# TASK DETAILS
All that should be output is the block of lines below from the line with "- Cdc25c (cell division cycle 25C)" to the line with "- Gper1 (G protein-coupled", both included, exactly as written.

# Stored dataset items

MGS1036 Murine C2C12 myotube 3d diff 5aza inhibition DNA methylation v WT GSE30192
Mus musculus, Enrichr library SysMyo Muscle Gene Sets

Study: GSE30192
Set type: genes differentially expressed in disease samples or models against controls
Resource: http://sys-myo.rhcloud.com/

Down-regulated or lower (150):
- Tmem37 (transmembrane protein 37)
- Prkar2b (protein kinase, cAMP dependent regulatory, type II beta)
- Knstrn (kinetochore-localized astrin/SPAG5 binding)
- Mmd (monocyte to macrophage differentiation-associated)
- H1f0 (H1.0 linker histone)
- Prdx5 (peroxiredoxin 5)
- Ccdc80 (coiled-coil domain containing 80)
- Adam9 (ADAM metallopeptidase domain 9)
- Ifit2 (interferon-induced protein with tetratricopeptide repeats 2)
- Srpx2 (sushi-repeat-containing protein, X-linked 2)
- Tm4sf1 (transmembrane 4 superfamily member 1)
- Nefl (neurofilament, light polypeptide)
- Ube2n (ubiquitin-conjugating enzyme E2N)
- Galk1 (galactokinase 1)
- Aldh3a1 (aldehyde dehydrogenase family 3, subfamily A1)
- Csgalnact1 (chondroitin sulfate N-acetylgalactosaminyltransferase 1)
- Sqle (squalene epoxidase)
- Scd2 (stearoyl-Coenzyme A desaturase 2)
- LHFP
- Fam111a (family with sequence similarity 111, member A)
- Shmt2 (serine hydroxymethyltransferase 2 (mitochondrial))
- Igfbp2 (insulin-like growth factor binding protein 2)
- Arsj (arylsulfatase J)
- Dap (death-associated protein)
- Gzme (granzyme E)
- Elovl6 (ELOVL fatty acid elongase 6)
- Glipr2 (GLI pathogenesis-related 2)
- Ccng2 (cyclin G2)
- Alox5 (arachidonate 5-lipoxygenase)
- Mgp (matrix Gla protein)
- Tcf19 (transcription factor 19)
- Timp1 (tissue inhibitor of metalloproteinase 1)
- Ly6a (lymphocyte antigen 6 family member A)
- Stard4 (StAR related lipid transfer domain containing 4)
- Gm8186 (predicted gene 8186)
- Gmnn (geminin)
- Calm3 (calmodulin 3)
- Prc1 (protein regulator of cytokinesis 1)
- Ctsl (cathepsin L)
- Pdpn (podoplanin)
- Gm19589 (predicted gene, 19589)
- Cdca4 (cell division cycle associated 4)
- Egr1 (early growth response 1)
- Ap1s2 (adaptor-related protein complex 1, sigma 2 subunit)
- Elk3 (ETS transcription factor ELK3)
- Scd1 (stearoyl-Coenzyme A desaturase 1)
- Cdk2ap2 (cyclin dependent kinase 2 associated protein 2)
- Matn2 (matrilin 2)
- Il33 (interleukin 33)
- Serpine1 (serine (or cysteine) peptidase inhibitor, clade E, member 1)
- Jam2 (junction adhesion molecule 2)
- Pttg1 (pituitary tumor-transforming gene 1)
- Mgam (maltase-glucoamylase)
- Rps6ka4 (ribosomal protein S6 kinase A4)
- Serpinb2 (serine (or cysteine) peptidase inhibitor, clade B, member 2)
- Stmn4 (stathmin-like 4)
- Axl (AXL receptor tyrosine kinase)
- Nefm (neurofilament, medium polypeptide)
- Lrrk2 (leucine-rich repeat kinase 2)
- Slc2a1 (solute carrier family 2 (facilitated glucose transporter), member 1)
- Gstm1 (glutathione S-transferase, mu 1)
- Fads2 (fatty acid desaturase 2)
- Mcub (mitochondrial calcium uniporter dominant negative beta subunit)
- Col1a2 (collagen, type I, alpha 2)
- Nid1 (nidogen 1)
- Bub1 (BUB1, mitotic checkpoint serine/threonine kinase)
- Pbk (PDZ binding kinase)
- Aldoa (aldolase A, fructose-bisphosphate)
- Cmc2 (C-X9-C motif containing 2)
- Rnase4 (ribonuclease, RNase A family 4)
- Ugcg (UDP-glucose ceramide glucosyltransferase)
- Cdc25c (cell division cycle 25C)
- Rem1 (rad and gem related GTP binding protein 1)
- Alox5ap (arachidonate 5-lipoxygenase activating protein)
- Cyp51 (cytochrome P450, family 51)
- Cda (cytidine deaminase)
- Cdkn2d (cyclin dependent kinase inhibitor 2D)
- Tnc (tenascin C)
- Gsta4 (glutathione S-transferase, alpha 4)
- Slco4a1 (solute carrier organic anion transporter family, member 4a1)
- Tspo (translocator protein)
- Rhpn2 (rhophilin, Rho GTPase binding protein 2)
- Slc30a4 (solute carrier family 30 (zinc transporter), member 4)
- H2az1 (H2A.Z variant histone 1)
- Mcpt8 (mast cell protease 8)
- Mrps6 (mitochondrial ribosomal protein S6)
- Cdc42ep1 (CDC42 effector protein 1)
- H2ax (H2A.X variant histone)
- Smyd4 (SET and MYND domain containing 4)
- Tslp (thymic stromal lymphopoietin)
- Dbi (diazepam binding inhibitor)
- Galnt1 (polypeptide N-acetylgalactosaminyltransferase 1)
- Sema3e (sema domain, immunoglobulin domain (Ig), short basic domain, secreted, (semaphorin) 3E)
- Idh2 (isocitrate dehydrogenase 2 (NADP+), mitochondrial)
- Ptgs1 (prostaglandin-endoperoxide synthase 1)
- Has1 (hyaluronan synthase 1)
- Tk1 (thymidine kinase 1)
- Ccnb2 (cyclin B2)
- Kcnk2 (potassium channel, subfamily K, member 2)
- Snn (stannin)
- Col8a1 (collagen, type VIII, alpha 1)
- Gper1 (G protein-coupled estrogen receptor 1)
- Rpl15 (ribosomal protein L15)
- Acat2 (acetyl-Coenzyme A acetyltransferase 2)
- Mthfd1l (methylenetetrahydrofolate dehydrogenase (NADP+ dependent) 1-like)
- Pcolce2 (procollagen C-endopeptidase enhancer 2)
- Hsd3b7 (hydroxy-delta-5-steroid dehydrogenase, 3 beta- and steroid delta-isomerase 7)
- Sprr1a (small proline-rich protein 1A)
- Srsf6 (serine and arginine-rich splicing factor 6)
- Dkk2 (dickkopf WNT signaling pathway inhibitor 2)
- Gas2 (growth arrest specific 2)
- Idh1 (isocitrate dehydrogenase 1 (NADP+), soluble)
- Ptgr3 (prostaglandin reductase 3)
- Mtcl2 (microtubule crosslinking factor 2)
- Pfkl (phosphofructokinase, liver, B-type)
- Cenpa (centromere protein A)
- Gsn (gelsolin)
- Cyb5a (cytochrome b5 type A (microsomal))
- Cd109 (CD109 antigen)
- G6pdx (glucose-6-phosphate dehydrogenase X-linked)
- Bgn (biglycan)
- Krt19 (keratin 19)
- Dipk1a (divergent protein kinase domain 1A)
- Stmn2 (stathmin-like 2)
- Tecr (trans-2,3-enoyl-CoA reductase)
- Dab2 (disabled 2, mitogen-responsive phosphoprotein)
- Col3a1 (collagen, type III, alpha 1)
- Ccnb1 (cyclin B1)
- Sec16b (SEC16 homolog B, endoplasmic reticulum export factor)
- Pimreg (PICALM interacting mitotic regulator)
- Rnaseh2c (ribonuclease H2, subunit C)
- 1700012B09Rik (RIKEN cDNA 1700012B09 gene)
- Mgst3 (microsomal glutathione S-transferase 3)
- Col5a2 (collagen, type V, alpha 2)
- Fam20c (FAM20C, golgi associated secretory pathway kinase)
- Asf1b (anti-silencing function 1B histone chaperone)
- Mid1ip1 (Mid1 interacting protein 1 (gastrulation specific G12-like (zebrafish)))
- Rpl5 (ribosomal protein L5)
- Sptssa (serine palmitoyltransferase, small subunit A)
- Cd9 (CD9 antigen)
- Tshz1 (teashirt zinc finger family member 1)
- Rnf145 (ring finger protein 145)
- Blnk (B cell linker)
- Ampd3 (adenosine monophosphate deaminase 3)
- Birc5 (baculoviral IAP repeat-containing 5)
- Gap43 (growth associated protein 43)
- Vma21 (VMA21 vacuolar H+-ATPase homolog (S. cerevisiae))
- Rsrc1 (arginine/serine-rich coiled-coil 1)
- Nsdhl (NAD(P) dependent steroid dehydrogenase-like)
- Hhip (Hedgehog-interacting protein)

# YOUR RESPONSE
- Cdc25c (cell division cycle 25C)
- Rem1 (rad and gem related GTP binding protein 1)
- Alox5ap (arachidonate 5-lipoxygenase activating protein)
- Cyp51 (cytochrome P450, family 51)
- Cda (cytidine deaminase)
- Cdkn2d (cyclin dependent kinase inhibitor 2D)
- Tnc (tenascin C)
- Gsta4 (glutathione S-transferase, alpha 4)
- Slco4a1 (solute carrier organic anion transporter family, member 4a1)
- Tspo (translocator protein)
- Rhpn2 (rhophilin, Rho GTPase binding protein 2)
- Slc30a4 (solute carrier family 30 (zinc transporter), member 4)
- H2az1 (H2A.Z variant histone 1)
- Mcpt8 (mast cell protease 8)
- Mrps6 (mitochondrial ribosomal protein S6)
- Cdc42ep1 (CDC42 effector protein 1)
- H2ax (H2A.X variant histone)
- Smyd4 (SET and MYND domain containing 4)
- Tslp (thymic stromal lymphopoietin)
- Dbi (diazepam binding inhibitor)
- Galnt1 (polypeptide N-acetylgalactosaminyltransferase 1)
- Sema3e (sema domain, immunoglobulin domain (Ig), short basic domain, secreted, (semaphorin) 3E)
- Idh2 (isocitrate dehydrogenase 2 (NADP+), mitochondrial)
- Ptgs1 (prostaglandin-endoperoxide synthase 1)
- Has1 (hyaluronan synthase 1)
- Tk1 (thymidine kinase 1)
- Ccnb2 (cyclin B2)
- Kcnk2 (potassium channel, subfamily K, member 2)
- Snn (stannin)
- Col8a1 (collagen, type VIII, alpha 1)
- Gper1 (G protein-coupled estrogen receptor 1)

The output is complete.